■ ASSIGNED TASK: Using the records below, give again exactly the lines from the line that contains "# abnormally ventrally curved tail" through the line that contains "- lef1.L (lymphoid", both ends included, and only those.
### SUPPLIED MATERIAL
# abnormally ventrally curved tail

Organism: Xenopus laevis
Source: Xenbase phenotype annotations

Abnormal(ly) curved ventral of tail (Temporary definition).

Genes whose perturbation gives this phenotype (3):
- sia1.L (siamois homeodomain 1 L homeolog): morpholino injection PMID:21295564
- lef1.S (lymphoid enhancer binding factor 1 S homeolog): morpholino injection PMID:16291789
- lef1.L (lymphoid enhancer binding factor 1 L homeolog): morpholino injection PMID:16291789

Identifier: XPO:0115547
######
### SUPPLIED MATERIAL
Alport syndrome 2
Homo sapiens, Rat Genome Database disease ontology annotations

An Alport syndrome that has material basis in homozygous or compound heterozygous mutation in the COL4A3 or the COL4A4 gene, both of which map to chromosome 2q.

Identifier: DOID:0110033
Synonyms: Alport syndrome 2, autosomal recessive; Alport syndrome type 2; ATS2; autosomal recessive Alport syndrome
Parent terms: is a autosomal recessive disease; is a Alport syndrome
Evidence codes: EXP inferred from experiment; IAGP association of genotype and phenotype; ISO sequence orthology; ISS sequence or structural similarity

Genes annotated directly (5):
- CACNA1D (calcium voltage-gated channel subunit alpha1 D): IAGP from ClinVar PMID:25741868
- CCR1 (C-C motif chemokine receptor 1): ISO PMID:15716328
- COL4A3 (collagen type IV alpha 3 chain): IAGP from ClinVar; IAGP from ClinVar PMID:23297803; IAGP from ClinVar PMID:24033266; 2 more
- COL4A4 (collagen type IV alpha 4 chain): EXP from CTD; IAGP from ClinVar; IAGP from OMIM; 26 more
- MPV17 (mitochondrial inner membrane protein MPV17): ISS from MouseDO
######
■ RESULT OF THE EXERCISE:
# abnormally ventrally curved tail

Organism: Xenopus laevis
Source: Xenbase phenotype annotations

Abnormal(ly) curved ventral of tail (Temporary definition).

Genes whose perturbation gives this phenotype (3):
- sia1.L (siamois homeodomain 1 L homeolog): morpholino injection PMID:21295564
- lef1.S (lymphoid enhancer binding factor 1 S homeolog): morpholino injection PMID:16291789
- lef1.L (lymphoid enhancer binding factor 1 L homeolog): morpholino injection PMID:16291789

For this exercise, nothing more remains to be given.